PROBLEM STATEMENT >> In the listing below, find the line containing "- L-idonate degradation: 1, 1" and the line containing "- superpathway of methylglyoxal". Repeat exactly those two lines and every line between them.

[Start of section]

Paraburkholderia_fungorum_MAG_05_testmultiplegenomes (TheMEMOLab/SalmonMicrobialGenomeAtlas_SMGA): genome-scale metabolic model of Paraburkholderia fungorum
File Paraburkholderia_fungorum_MAG_05_testmultiplegenomes.mat in the GitHub repository TheMEMOLab/SalmonMicrobialGenomeAtlas_SMGA.

The model has 1559 reactions, 1385 metabolites and 1711 genes. Metabolites by compartment: cytosol 1246, extracellular space 139.
The model file names no subsystems; reactions are grouped by the subsystem or pathway that their identifiers have in BiGG, VMH, KEGG or MetaCyc.

Subsystems (reactions, genes):
- Reactions with no subsystem: 346, 332
- Transport: 169, 384
- Exchange/demand reaction: 135, 0
- Purine metabolism: 74, 84
- Pyrimidine metabolism: 45, 45
- Arginine and proline metabolism: 39, 71
- Porphyrin and chlorophyll metabolism: 38, 40
- Fatty acid biosynthesis: 33, 45
- Glycine, serine and threonine metabolism: 31, 70
- Pentose phosphate pathway: 23, 32
- Phenylalanine, tyrosine and tryptophan biosynthesis: 20, 24
- Cysteine and methionine metabolism: 19, 35
- Lipopolysaccharide biosynthesis: 19, 25
- Glyoxylate and dicarboxylate metabolism: 18, 43
- Glycolysis / Gluconeogenesis: 18, 60
- Alanine, aspartate and glutamate metabolism: 18, 52
- Fatty acid elongation: 18, 38
- Histidine metabolism: 17, 39
- Phenylalanine metabolism: 16, 59
- Ubiquinone and other terpenoid-quinone biosynthesis: 15, 28
- Amino sugar and nucleotide sugar metabolism: 14, 14
- Nicotinate and nicotinamide metabolism: 14, 17
- Pantothenate and CoA biosynthesis: 13, 16
- Folate biosynthesis: 13, 14
- Lysine biosynthesis: 13, 21
- Valine, leucine and isoleucine degradation: 13, 45
- Pyruvate metabolism: 12, 22
- Fatty Acid Degradation: 12, 61
- Citrate cycle (TCA cycle): 12, 21
- Pentose and glucuronate interconversions: 11, 21
- Valine, leucine and isoleucine biosynthesis: 11, 17
- Riboflavin metabolism: 10, 10
- Vitamin B6 metabolism: 10, 8
- Tyrosine metabolism: 10, 20
- Terpenoid backbone biosynthesis: 10, 8
- Starch and sucrose metabolism: 9, 7
- Thiamine metabolism: 9, 8
- Fructose and mannose metabolism: 9, 11
- Ascorbate and aldarate metabolism: 9, 10
- Tryptophan metabolism: 8, 12
- Benzoate degradation: 8, 16
- Propanoate metabolism: 8, 24
- One carbon pool by folate: 8, 12
- biotin biosynthesis I: 8, 12
- Galactose metabolism: 7, 14
- Streptomycin biosynthesis: 7, 14
- Peptidoglycan biosynthesis: 7, 6
- Exchange and demand reactions: 6, 0
- Phosphonate and phosphinate metabolism: 6, 13
- Sulfur metabolism: 6, 7
- Glycerophospholipid metabolism: 6, 5
- molybdenum cofactor biosynthesis: 6, 7
- Nitrogen metabolism: 5, 9
- Glutathione metabolism: 5, 16
- Lysine degradation: 5, 4
- beta-Alanine metabolism: 5, 25
- Methane metabolism: 5, 9
- Biotin metabolism: 5, 4
- Inositol phosphate metabolism: 5, 4
- Carbon fixation in photosynthetic organisms: 4, 9
- Taurine and hypotaurine metabolism: 4, 6
- Synthesis and degradation of ketone bodies: 4, 10
- superpathway of chorismate metabolism: 4, 5
- Glycerolipid metabolism: 4, 32
- Aminobenzoate degradation: 4, 6
- D-Glutamine and D-glutamate metabolism: 3, 3
- D-Alanine metabolism: 3, 5
- Carotenoid biosynthesis: 3, 2
- adenosylcobalamin biosynthesis II (aerobic): 3, 2
- Butanoate metabolism: 2, 21
- Caprolactam degradation: 2, 5
- catechol degradation to beta-ketoadipate: 2, 4
- long-chain fatty acid activation: 2, 19
- glycerol-3-phosphate to cytochrome bo oxidase electron transfer: 2, 1
- Lipid A-core biosynthesis (E. coli K-12): 2, 3
- aerobic respiration I (cytochrome c): 2, 16
- bis(guanylyl molybdenum cofactor) biosynthesis: 2, 1
- (aminomethyl)phosphonate degradation: 1, 3
- iron reduction and absorption: 1, 0
- pyruvate fermentation to acetate and lactate I: 1, 3
- superoxide radicals degradation: 1, 3
- Carbon fixation pathways in prokaryotes: 1, 2
- Chloroalkane and chloroalkene degradation: 1, 1
- pentose phosphate pathway (oxidative branch) I: 1, 3
- trehalose biosynthesis I: 1, 3
- beta-alanine biosynthesis II: 1, 1
- glycerol degradation V: 1, 2
- choline-O-sulfate degradation: 1, 1
- superpathway of (Kdo)2-lipid A biosynthesis: 1, 1
- L-idonate degradation: 1, 1
- L-lysine biosynthesis I: 1, 2
- L-carnitine degradation II: 1, 1
- phenylmercury acetate degradation: 1, 2
- Biosynthesis of siderophore group nonribosomal peptides: 1, 4
- Selenocompound metabolism: 1, 1
- aminopropanol phosphate biosynthesis II: 1, 1
- Cyanoamino acid metabolism: 1, 5
- 2-deoxy-D-glucose 6-phosphate degradation: 1, 1
- Styrene degradation: 1, 2
- rubber biosynthesis: 1, 1
- poly(ribitol phosphate) wall teichoic acid biosynthesis I (B. subtilis): 1, 1
- superpathway of purine nucleotides de novo biosynthesis II: 1, 1
- formaldehyde oxidation II (glutathione-dependent): 1, 3
- oxalate degradation II: 1, 2
- ophiobolin F biosynthesis: 1, 1
- glycerol degradation I: 1, 1
- Geraniol degradation: 1, 2
- 9-decynoate biosynthesis: 1, 7
- enterobacterial common antigen biosynthesis: 1, 2
- ATP biosynthesis: 1, 10
- superpathway of histidine, purine, and pyrimidine biosynthesis: 1, 1
- ketogluconate metabolism: 1, 1
- mixed acid fermentation: 1, 1
- superpathway of methylglyoxal degradation: 1, 1
- pyruvate to cytochrome bo oxidase electron transfer: 1, 2
- spermine and spermidine degradation I: 1, 1
- pyruvate fermentation to hexanol (engineered): 1, 1
- heterolactic fermentation: 1, 2
- thiamine diphosphate biosynthesis I (E. coli): 1, 1
- lipoate biosynthesis and incorporation III (Bacillus): 1, 1
- L-lysine degradation VII: 1, 0
- ethylmalonyl-CoA pathway: 1, 1
- guanylyl molybdenum cofactor biosynthesis: 1, 1
- glycogen degradation I: 1, 1
- superpathway of fucose and rhamnose degradation: 1, 1
- cytidylyl molybdenum cofactor biosynthesis: 1, 1
- thiazole biosynthesis II (aerobic bacteria): 1, 1
- biotin biosynthesis II: 1, 1
- L-lysine degradation V: 1, 1
- pyoverdine I biosynthesis: 1, 1
- methylerythritol phosphate pathway I: 1, 1
- methanogenesis from H2 and CO2: 1, 1
- prenylated FMNH2 biosynthesis: 1, 4

Biomass reaction GramNegativeBiomass auto biomass: 40.1102 ATP + 35.5403 H2O + 0.00280616 Thiamine diphosphate + 0.00280616 Riboflavin + 0.00280616 Fe2+ + 0.00280616 Iron (Fe3+) + 0.00280616 Nicotinamide adenine dinucleotide + 0.00280616 Nicotinamide adenine dinucleotide phosphate + 0.219088 L-Glutamate + 0.219088 L-Glutamine + 0.00280616 Coenzyme A + 0.0908319 UTP + 0.00280616 Flavin adenine dinucleotide oxidized + 0.00280616 FMN + 0.00280616 Pyridoxal 5'-phosphate + 0.127801 L-Methionine + 0.00280616 S-Adenosyl-L-methionine + 0.179456 L-Serine + 0.427934 L-Alanine + 0.00280616 Reduced glutathione + 0.00280616 Protoheme + 0.135407 GTP + 0.200831 L-Aspartate + 0.50987 Glycine + 0.00280616 UDP-N-acetyl-D-glucosamine + 0.285438 L-Lysine + 0.200831 L-Asparagine + 0.00280616 Sulfate + 0.246697 L-Arginine + 0.0841036 CTP + 0.00280616 Putrescine + 0.184355 L-Proline + 0.0472019 L-Tryptophan + 0.154519 L-Phenylalanine + 0.120677 L-Tyrosine + 0.211073 L-Threonine + 0.0761465 L-Cysteine + 0.00280616 5,6,7,8-Tetrahydrofolate + 0.00280616 10-Formyltetrahydrofolate + 0.00280616 5-Methyltetrahydrofolate + 0.00280616 Biotin + 0.375389 L-Leucine + 0.012655 DATP + 0.0792636 L-Histidine + 0.352233 L-Valine + 0.00280616 Adenosylcobalamin + 0.0193829 DGTP + 0.00280616 Spermidine + 0.012655 DTTP + 0.241799 L-Isoleucine + 0.0193829 DCTP + 0.00280616 Siroheme + 0.00280616 Co2+ + 0.0250106 Undecaprenyl diphosphate + 0.00280616 Zinc + 0.00280616 Potassium + 0.00280616 ACP + 0.00280616 Calcium + 0.00280616 Copper + 0.00280616 Magnesium + 0.00280616 Manganese + 0.0311453 Phosphatidylethanolamine (dioctadecanoyl, n-C18:0) + 0.0311453 Phosphatidylglycerol (dioctadecanoyl, n-C18:0) + 0.00280616 Chloride + 0.00280616 Ubiquinone-8 + 0.00280616 Menaquinone 8 + 0.00280616 2-Demethylmenaquinone 8 + 0.0250106 Core oligosaccharide lipid A + 0.0250106 PGP + 0.0311453 Cardiolipin (tetraoctadecanoyl, n-C18:0) + proteinsynth + dnarep + rnatrans => 40 H+ + 40 ADP + 39.9972 Phosphate + Biomass: total + 0.484594 Diphosphate + 0.00280616 5,6-Dimethylbenzimidazole + 0.00280616 Cobinamide + 0.00280616 Apoprotein + 0.0250106 PGPm1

[End of section]

SOLUTION >>
- L-idonate degradation: 1, 1
- L-lysine biosynthesis I: 1, 2
- L-carnitine degradation II: 1, 1
- phenylmercury acetate degradation: 1, 2
- Biosynthesis of siderophore group nonribosomal peptides: 1, 4
- Selenocompound metabolism: 1, 1
- aminopropanol phosphate biosynthesis II: 1, 1
- Cyanoamino acid metabolism: 1, 5
- 2-deoxy-D-glucose 6-phosphate degradation: 1, 1
- Styrene degradation: 1, 2
- rubber biosynthesis: 1, 1
- poly(ribitol phosphate) wall teichoic acid biosynthesis I (B. subtilis): 1, 1
- superpathway of purine nucleotides de novo biosynthesis II: 1, 1
- formaldehyde oxidation II (glutathione-dependent): 1, 3
- oxalate degradation II: 1, 2
- ophiobolin F biosynthesis: 1, 1
- glycerol degradation I: 1, 1
- Geraniol degradation: 1, 2
- 9-decynoate biosynthesis: 1, 7
- enterobacterial common antigen biosynthesis: 1, 2
- ATP biosynthesis: 1, 10
- superpathway of histidine, purine, and pyrimidine biosynthesis: 1, 1
- ketogluconate metabolism: 1, 1
- mixed acid fermentation: 1, 1
- superpathway of methylglyoxal degradation: 1, 1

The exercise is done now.